We usually hear “Berlin is the new Copenhagen” or “San Francisco is now in Germany”. The Guardian even wrote an article about the German capital and how it is turning into the “European Silicon Valley”. But the resemblances stop there.
In a time of creating walls and borders, Berlin is breaking walls to bring creative and young people to open their businesses. Throughout the years the city has been destroyed and reinterpreted. Today, there are space and freedom for foreigners to be successful. Incredible locations that were previously destroyed and emptied such as industrial venues, spy buildings, factories, and breweries gave time to new cafés, bistros and restaurants. The city is young and full of life (and not only at night time).

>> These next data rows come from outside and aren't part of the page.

- Isocitrate <=> Oxalosuccinate. Isocitrate + NADP+ <=> Oxalosuccinate + NADPH + H+ (R01899, EC 1.1.1.42). Catalysed by isocitrate dehydrogenase: IDH2 (118891273), IDH1 (118897941).
- Oxalosuccinate <=> 2-Oxoglutarate. Oxalosuccinate <=> 2-Oxoglutarate + CO2 (R00268, EC 1.1.1.42). Catalysed by isocitrate dehydrogenase: IDH2, IDH1.
- (S)-Malate <=> Fumarate. (S)-Malate <=> Fumarate + H2O (R01082, EC 4.2.1.2). Catalysed by fumarate hydratase, class II: FH (118898502).
- D-Glucose 1-phosphate <=> alpha-D-Glucose 6-phosphate (R00959, EC 5.4.2.2). Catalysed by phosphoglucomutase: PGM1 (118890158); phosphoglucomutase / phosphopentomutase: PGM2 (118895727).
- alpha-D-Glucose 6-phosphate <=> beta-D-Glucose 6-phosphate (R02739, EC 5.3.1.9). Catalysed by glucose-6-phosphate isomerase: GPI (118884540).
- beta-D-Glucose 6-phosphate <=> D-Glucono-1,5-lactone 6-phosphate. beta-D-Glucose 6-phosphate + NADP+ <=> D-Glucono-1,5-lactone 6-phosphate + NADPH + H+ (R02736, EC 1.1.1.363, 1.1.1.49). Catalysed by glucose-6-phosphate 1-dehydrogenase: G6PD (118889044); hexose-6-phosphate dehydrogenase: H6PD (118894723).
- D-Glucono-1,5-lactone 6-phosphate <=> 6-Phospho-D-gluconate. D-Glucono-1,5-lactone 6-phosphate + H2O <=> 6-Phospho-D-gluconate (R02035, EC 3.1.1.31). Catalysed by 6-phosphogluconolactonase: PGLS (118893476); hexose-6-phosphate dehydrogenase: H6PD.
- 6-Phospho-D-gluconate <=> D-Ribulose 5-phosphate. 6-Phospho-D-gluconate + NADP+ <=> D-Ribulose 5-phosphate + CO2 + NADPH + H+ (R01528, EC 1.1.1.44). Catalysed by 6-phosphogluconate dehydrogenase: PGD (118889740).
- 6-Phospho-D-gluconate <=> D-Ribulose 5-phosphate. 6-Phospho-D-gluconate + NAD+ <=> D-Ribulose 5-phosphate + CO2 + NADH + H+ (R10221, EC 1.1.1.343). Catalysed by 6-phosphogluconate dehydrogenase: PGD.
- beta-D-Glucose 6-phosphate <=> D-Glucono-1,5-lactone 6-phosphate. beta-D-Glucose 6-phosphate + NAD+ <=> D-Glucono-1,5-lactone 6-phosphate + NADH + H+ (R10907, EC 1.1.1.363). Catalysed by glucose-6-phosphate 1-dehydrogenase: G6PD.
- alpha-D-Glucose 6-phosphate <=> beta-D-Fructose 6-phosphate (R02740, EC 5.3.1.9). Catalysed by glucose-6-phosphate isomerase: GPI.
- alpha-D-Glucose 6-phosphate <=> D-Fructose 6-phosphate (R13199, EC 5.3.1.9). Catalysed by glucose-6-phosphate isomerase: GPI.
- D-Glucose 1-phosphate <=> D-Glucose 6-phosphate (R08639, EC 5.4.2.2). Catalysed by phosphoglucomutase: PGM1.
- D-Glucose 6-phosphate <=> D-Glucose. ATP + D-Glucose <=> ADP + D-Glucose 6-phosphate (R00299, EC 2.7.1.1, 2.7.1.2). Catalysed by hexokinase: HK1 (118882499), HKDC1 (118883066), HK3 (118893622), HK2 (118906046); glucokinase: GCK (118901272).
- D-Glucono-1,5-lactone <=> D-Gluconic acid. D-Glucono-1,5-lactone + H2O <=> D-Gluconic acid (R01519, EC 3.1.1.17). Catalysed by gluconolactonase: RGN (118888519).
- D-Gluconic acid <=> 6-Phospho-D-gluconate. ATP + D-Gluconic acid <=> ADP + 6-Phospho-D-gluconate (R01737, EC 2.7.1.12). Catalysed by gluconokinase: IDNK (118897560).
- D-Glucose 6-phosphate <=> D-Glucose. D-Glucose 6-phosphate + H2O <=> D-Glucose + Orthophosphate (R00303, EC 3.1.3.9). Catalysed by glucose-6-phosphatase: G6PC3 (118886111), G6PC1 (118887159), 118894052, G6PC2 (118898470).
- D-Glucose 6-phosphate <=> D-Fructose 6-phosphate (R00771, EC 5.3.1.9). Catalysed by glucose-6-phosphate isomerase: GPI.
- D-Glucose 6-phosphate <=> 1D-myo-Inositol 3-phosphate (R07324, EC 5.5.1.4). Catalysed by myo-inositol-1-phosphate synthase: ISYNA1 (118891820).
- 1D-myo-Inositol 3-phosphate <=> myo-Inositol. 1D-myo-Inositol 3-phosphate + H2O <=> myo-Inositol + Orthophosphate (R01187, EC 3.1.3.25). Catalysed by myo-inositol-1(or 4)-monophosphatase: IMPA2 (118880121), IMPA1 (118883594).
- Starch <=> D-Glucose 1-phosphate. Starch + Orthophosphate <=> Amylose + D-Glucose 1-phosphate (R02111, EC 2.4.1.1). Catalysed by glycogen phosphorylase: PYGB (118880638), PYGL (118891255), PYGM (118899466); glycogen debranching enzyme: AGL (118888497).
- Starch <=> Maltose + Dextrin. Starch <=> Dextrin + Maltose (R02112, EC 3.2.1.1). Catalysed by alpha-amylase: 118880646.
- Maltodextrin <=> Maltose. Maltodextrin + H2O <=> Maltose (R11262, EC 3.2.1.1). Catalysed by alpha-amylase: 118880646.
- Succinate <=> Succinyl-CoA. GTP + Succinate + CoA <=> GDP + Orthophosphate + Succinyl-CoA (R00432, EC 6.2.1.4). Catalysed by succinyl-CoA synthetase alpha subunit: SUCLG1 (118906085); succinyl-CoA synthetase beta subunit: SUCLA2 (118884111), SUCLG2 (118903676).
- Succinate <=> Succinyl-CoA. ITP + Succinate + CoA <=> IDP + Orthophosphate + Succinyl-CoA (R00727, EC 6.2.1.4). Catalysed by succinyl-CoA synthetase alpha subunit: SUCLG1; succinyl-CoA synthetase beta subunit: SUCLA2, SUCLG2.
- Succinate <=> Fumarate. Quinone + Succinate <=> Hydroquinone + Fumarate (R02164, EC 1.3.5.1). Catalysed by succinate dehydrogenase (ubiquinone) flavoprotein subunit: SDHA (118893043); succinate dehydrogenase (ubiquinone) iron-sulfur subunit: SDHB (118895381); succinate dehydrogenase (ubiquinone) cytochrome b560 subunit: SDHC (118895015); succinate dehydrogenase (ubiquinone) membrane anchor subunit: SDHD (118900191).
- L-Threonine <=> Glycine. L-Threonine <=> Glycine + Acetaldehyde (R00751, EC 4.1.2.48). Catalysed by threonine aldolase: 118887488.
- L-Threonine <=> 2-Oxobutanoate. L-Threonine <=> 2-Oxobutanoate + Ammonia (R00996, EC 4.3.1.19). Catalysed by L-serine/L-threonine ammonia-lyase: SDSL, SDS.
- Fe-coproporphyrin III <=> Coproporphyrin III. Fe-coproporphyrin III + 2 H+ <=> Coproporphyrin III + Fe2+ (R11329, EC 4.99.1.9). Catalysed by protoporphyrin/coproporphyrin ferrochelatase: FECH.
- Aminofructose 6-phosphate <=> Iminoerythrose 4-phosphate. Aminofructose 6-phosphate + D-Ribose 5-phosphate <=> Iminoerythrose 4-phosphate + Sedoheptulose 7-phosphate (R06590, EC 2.2.1.1). Catalysed by transketolase: TKTL1, 118888404, TKTL2, TKT.
- Cadaverine <=> 5-Aminopentanal. Cadaverine + H2O + Oxygen <=> 5-Aminopentanal + Ammonia + Hydrogen peroxide (R06740, EC 1.4.3.21). Catalysed by primary-amine oxidase: AOC3, AOC2, 118886225.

Terroir Berlin - which happened on the 15th and 16th of May - came at the right time. The symposium and collaborative dinner that put together internationally acclaimed chefs like Amanda Cohen, Mark Best or Matt Orlando with local chefs such as Victoria Eliasdottir, Lode van Zuylen or Dylan Watson proved that the city is bubbling and vibrant. There is a sense of community in the Berlin food scene: chefs and restaurateurs are sharing producers and local products, and most of all knowledge.
According to Stefanie Rothenhöfer from the Food Entrepreneurs Club, Berlin has now 26 Michelin stars as well as food markets, cafés and places for all budgets. “Berlin is building its culinary identity and is no longer the poor but sexy city”, says Stefanie. Billy Wagner confirms. The owner and sommelier at Nobelhart und Schmutzig, one of the most applauded restaurants in the city explains that there is now a “face to Berlin and Berliners are no longer imitators of other cuisines”.
Pack your bags. Berlin is right around the corner of a great food experience.